Brooklyn DA Announces 32 Indictments in Welfare Scams

Brooklyn District Attorney (DA) Charles Hynes announced the indictments of 32 individuals.
Brooklyn DA Announces 32 Indictments in Welfare Scams
4/27/2010
Updated:
4/27/2010
NEW YORK—In front of his office on Tuesday, Brooklyn District Attorney (DA) Charles Hynes announced the indictments of 32 individuals, including business owners, landlords, and real estate developers, who stole close to $933,500 in welfare benefits from New York City.

“The City’s Human Resources Administration is not there for the personal enrichment of financially secure families who would rather not pay for their own health insurance or groceries, and it is certainly not designed to help drug dealers obtain cheap narcotics,” Hynes said in a press release. “All these scams and schemes significantly reduce the available funds for those who actually need public assistance.”

Hynes was joined by New York City Human Resources Administration Commissioner Robert Doar and New York City Department of Investigation Commissioner Rose Gill Hearn.

The largest theft was charged to Liz Sobeida, 37, who collected $460,000 in Medicaid benefits for herself and her two children between 2004 and 2009. She claimed to be a single mother on assistance applications, when in fact, she lived with her husband, who was employed as a technician at a Cadillac dealership and earned about $70,000 in 2009. She herself worked at Brooks Brothers.

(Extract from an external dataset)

Eggshell membrane powder ameliorates intestinal inflammation by facilitating the restitution of epithelial injury and alleviating microbial dysbiosis
Eggshell membrane powder ameliorates intestinal inflammation by facilitating the restitution of epithelial injury and alleviating microbial dysbiosis. Huijuan Jia, et al. Sci Rep. 2017;7:43993. PMC5341015, F6

(a) TCA cycle, (b) urea cycle, (c) glycolysis pathway. The numbers in () are fold changes of the gene(g) expression, protein(p) and metabolite(m) levels, respectively, where red indicates an increase and green indicates a decrease in the two comparisons (DSS vs. CON and D-ESM8 vs. DSS). (d) Correlation diagram of each pathway. The colorful arrows represent promoted or increased (red) and suppressed or decreased (green) in the two comparisons.

Candidate Homo sapiens genes, from OCR of the figure and alias matching: MDH2, OTC, ASS1, CPS1, ACO2, SDHB, ASL, ARG1, IDH3A, ALDOB, GAPDH, ENO1, PKLR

Another defendant, Marlowe Gershenson, 35, was charged with collecting $63,000 in Medicaid benefits over a six-year period, despite that her husband, with whom she lives and co-owns property, has a clothing wholesale manufacturing company AV Denim and a real estate business MDK Leasing.

According to the indictment, her husband’s checking account had a balance of over $110,000 in 2007, and on the automobile loan application—she owns a Bentley Coupe and a Land Rover SUV—she claimed annual earnings of $500,000.

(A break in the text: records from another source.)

Repressed targets (81):
- ABCC2 (ATP binding cassette subfamily C member 2): ExTRI2; PMID 24115158, 25813982
- AGT (angiotensinogen): ExTRI2 (1 up, 1 down); PMID 25712524, 30677511
- AGTR1 (angiotensin II receptor type 1): ExTRI2 (0 up, 2 down); PMID 25922871, 29365274
- ANKRD1 (ankyrin repeat domain 1): ExTRI2; PMID 33193095
- ATF6 (activating transcription factor 6): ExTRI2 (0 up, 2 down); PMID 32920550, 33151568
- ATM (ATM serine/threonine kinase): ExTRI2; PMID 29137421
- BBC3 (BCL2 binding component 3): ExTRI2; PMID 33193095
- BCL2L11 (BCL2 like 11): ExTRI2 (0 up, 2 down); PMID 28902352, 33193095
- CCNA1 (cyclin A1): ExTRI2 (0 up, 2 down); PMID 22180637, 22440937, 21703280
- CCNB1 (cyclin B1): ExTRI2, GOA (1 up, 3 down); PMID 23840305, 25893735, 20969598, 22180637, 31950019
- CD34 (CD34 molecule): ExTRI2 (1 up, 1 down); PMID 24894716, 30187340
- CDH1 (cadherin 1): ExTRI2 (2 up, 2 down); PMID 34021926, 37890097, 33425895, 32303124
- CDH2 (cadherin 2): ExTRI2 (1 up, 1 down); PMID 34021926, 33425895
- CDK1 (cyclin dependent kinase 1): ExTRI2 (0 up, 2 down); PMID 25893735
- CERS2 (ceramide synthase 2): ExTRI2 (1 up, 1 down); PMID 25451689, 31082617
- CERS4 (ceramide synthase 4): ExTRI2 (2 up, 1 down); PMID 31082617, 25451689
- CERS5 (ceramide synthase 5): ExTRI2 (1 up, 2 down); PMID 31082617, 25451689
- CERS6 (ceramide synthase 6): ExTRI2 (1 up, 1 down); PMID 31082617, 25451689
- CRP (C-reactive protein): ExTRI2; PMID 31043642
- CXCL8 (C-X-C motif chemokine ligand 8): ExTRI2 (1 up, 4 down); PMID 30385323, 23907016, 37952974
- CYP7A1 (cytochrome P450 family 7 subfamily A member 1): ExTRI2; PMID 32112420
- DDIT3 (DNA damage inducible transcript 3): ExTRI2; PMID 33318078
- EGLN1 (egl-9 family hypoxia inducible factor 1): ExTRI2; PMID 36400971
- EIF2AK3 (eukaryotic translation initiation factor 2 alpha kinase 3): ExTRI2; PMID 32920550
- ERN1 (endoplasmic reticulum to nucleus signaling 1): ExTRI2; PMID 32920550
- FOXO3 (forkhead box O3): ExTRI2 (1 up, 2 down); PMID 30687231, 26470790
- GRIA1 (glutamate ionotropic receptor AMPA type subunit 1): ExTRI2; PMID 37399525
- IL6 (interleukin 6): ExTRI2 (7 up, 14 down); PMID 26888479, 28722236, 30385323, 28466560, 30677511, 31713438, 35729568, 27594673 and 5 more
- ITPR1 (inositol 1,4,5-trisphosphate receptor type 1): ExTRI2; PMID 33151568
- JUN (Jun proto-oncogene, AP-1 transcription factor subunit): ExTRI2 (0 up, 2 down); PMID 18467434
- KISS1R (KISS1 receptor): ExTRI2; PMID 33539880
- LDLR (low density lipoprotein receptor): ExTRI2 (2 up, 2 down); PMID 25395619, 32082252
- LMTK1 (lemur tail kinase 1): ExTRI2; PMID 25751313
- MEF2C (myocyte enhancer factor 2C): ExTRI2; PMID 37739049
- MFN1 (mitofusin 1): ExTRI2; PMID 36584588
- MFN2 (mitofusin 2): ExTRI2; PMID 36584588
- MIR148A (microRNA 148a): ExTRI2 (1 up, 4 down); PMID 25063027, 25928008, 29845209
- MLKL (mixed lineage kinase domain like pseudokinase): ExTRI2 (0 up, 2 down); PMID 34651286
- MMP2 (matrix metallopeptidase 2): ExTRI2 (2 up, 2 down); PMID 27082459, 26526233, 31468104, 36142876
- MYH7 (myosin heavy chain 7): ExTRI2; PMID 36108979
- NCOA2 (nuclear receptor coactivator 2): ExTRI2; PMID 15511221
- NLRP3 (NLR family pyrin domain containing 3): ExTRI2 (1 up, 4 down); PMID 33210578, 35661323, 37966628
- NOS1 (nitric oxide synthase 1): ExTRI2 (0 up, 2 down); PMID 37699381
- NOS2 (nitric oxide synthase 2): ExTRI2 (2 up, 4 down); PMID 33035625, 35729568, 30227089, 30705108
- NOX4 (NADPH oxidase 4): ExTRI2; PMID 31507536
- NPPA (natriuretic peptide A): ExTRI2 (0 up, 3 down); PMID 31092335, 36108979, 30662349
- NPPB (natriuretic peptide B): ExTRI2 (0 up, 2 down); PMID 31092335, 30662349
- NPR2 (natriuretic peptide receptor 2): ExTRI2 (0 up, 2 down); PMID 34571396
- NPY (neuropeptide Y): ExTRI2; PMID 32960947
- PCSK9 (proprotein convertase subtilisin/kexin type 9): ExTRI2 (0 up, 2 down); PMID 25395619
- PIEZO1 (piezo type mechanosensitive ion channel component 1 (Er blood group)): ExTRI2 (0 up, 2 down); PMID 34454425
- PPARGC1A (PPARG coactivator 1 alpha): ExTRI2; PMID 33193095
- PPP1R9B (protein phosphatase 1 regulatory subunit 9B): ExTRI2; PMID 37399525
- PPP3CA (protein phosphatase 3 catalytic subunit alpha): ExTRI2 (2 up, 1 down); PMID 25672442, 33193095
- PRKAA1 (protein kinase AMP-activated catalytic subunit alpha 1): ExTRI2 (0 up, 2 down); PMID 32853745
- PRKAB1 (protein kinase AMP-activated non-catalytic subunit beta 1): ExTRI2 (1 up, 1 down); PMID 37699381
- PTEN (phosphatase and tensin homolog): ExTRI2 (1 up, 2 down); PMID 28189066, 37276925
- PTGS2 (prostaglandin-endoperoxide synthase 2): ExTRI2 (1 up, 2 down); PMID 33035625, 26241029, 30705108, 27072893
- PTPRC (protein tyrosine phosphatase receptor type C): ExTRI2; PMID 27698063
- RAPGEF3 (Rap guanine nucleotide exchange factor 3): ExTRI2; PMID 28278256
- RBP1 (retinol binding protein 1): ExTRI2; PMID 27354813
- RHOA (ras homolog family member A): ExTRI2 (2 up, 5 down); PMID 26785611, 28278256, 25005496, 31991740, 33195261
- RIPK1 (receptor interacting serine/threonine kinase 1): ExTRI2 (0 up, 2 down); PMID 34651286
- RIPK3 (receptor interacting serine/threonine kinase 3): ExTRI2 (0 up, 2 down); PMID 34651286
- RNF130 (ring finger protein 130): ExTRI2; PMID 37699381
- SCARB1 (scavenger receptor class B member 1): ExTRI2; PMID 30354216
- SELE (selectin E): ExTRI2; PMID 16644474
- SERPINE1 (serpin family E member 1): ExTRI2; PMID 37093686
- SLC6A12 (solute carrier family 6 member 12): ExTRI2; PMID 27608844
- SLC7A1 (solute carrier family 7 member 1): ExTRI2; PMID 30187340
- SNAI1 (snail family transcriptional repressor 1): ExTRI2 (1 up, 1 down); PMID 37335164, 33425895
- SPP1 (secreted phosphoprotein 1): ExTRI2 (1 up, 1 down); PMID 27354813, 32440148
- TGFB1 (transforming growth factor beta 1): ExTRI2 (1 up, 2 down); PMID 34803680, 37055842
- TLR4 (toll like receptor 4): ExTRI2 (0 up, 3 down); PMID 20654686, 30001721
- TNF (tumor necrosis factor): ExTRI2 (4 up, 4 down); PMID 30677511, 30705108, 24376635, 28810246, 32272225, 27127723
- TRPA1 (transient receptor potential cation channel subfamily A member 1): ExTRI2; PMID 37452499
- TRPV1 (transient receptor potential cation channel subfamily V member 1): ExTRI2; PMID 37452499
- TSLP (thymic stromal lymphopoietin): ExTRI2; PMID 32303124
- UCP1 (uncoupling protein 1): ExTRI2; PMID 35592783
- VCAM1 (vascular cell adhesion molecule 1): ExTRI2 (1 up, 1 down); PMID 16644474, 23285008
- VEGFA (vascular endothelial growth factor A): ExTRI2 (8 up, 6 down); PMID 26415222, 29212519, 23947803, 24894716, 27311857, 29137421, 30405852, 27836733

“We cannot afford to waste public money on unscrupulous individuals who conceal substantial assets and income to obtain public assistance. They should know that City investigators and prosecutors are zeroed in and determined to root out these abuses,” Hearn said.

Also charged in the cases were 11 defendants who either forged drug prescriptions or allowed others to use the defendants’ Medicaid cards to bill Medicaid for forged prescriptions totaling $13,000.

The DA’s Public Assistance Crimes Unit recently secured a felony conviction against a defendant who sold the use of his benefits card for $10 in order to fill a forged prescription for a controlled substance. He will face two to four years in prison when he is sentenced on May 11.

Of the 32 cases announced Tuesday, nine defendants live in Nassau and Westchester counties of New York and in New Jersey. They are charged with using fake addresses on Medicaid applications to claim residence in Brooklyn and with stealing approximately $182,000 in benefits.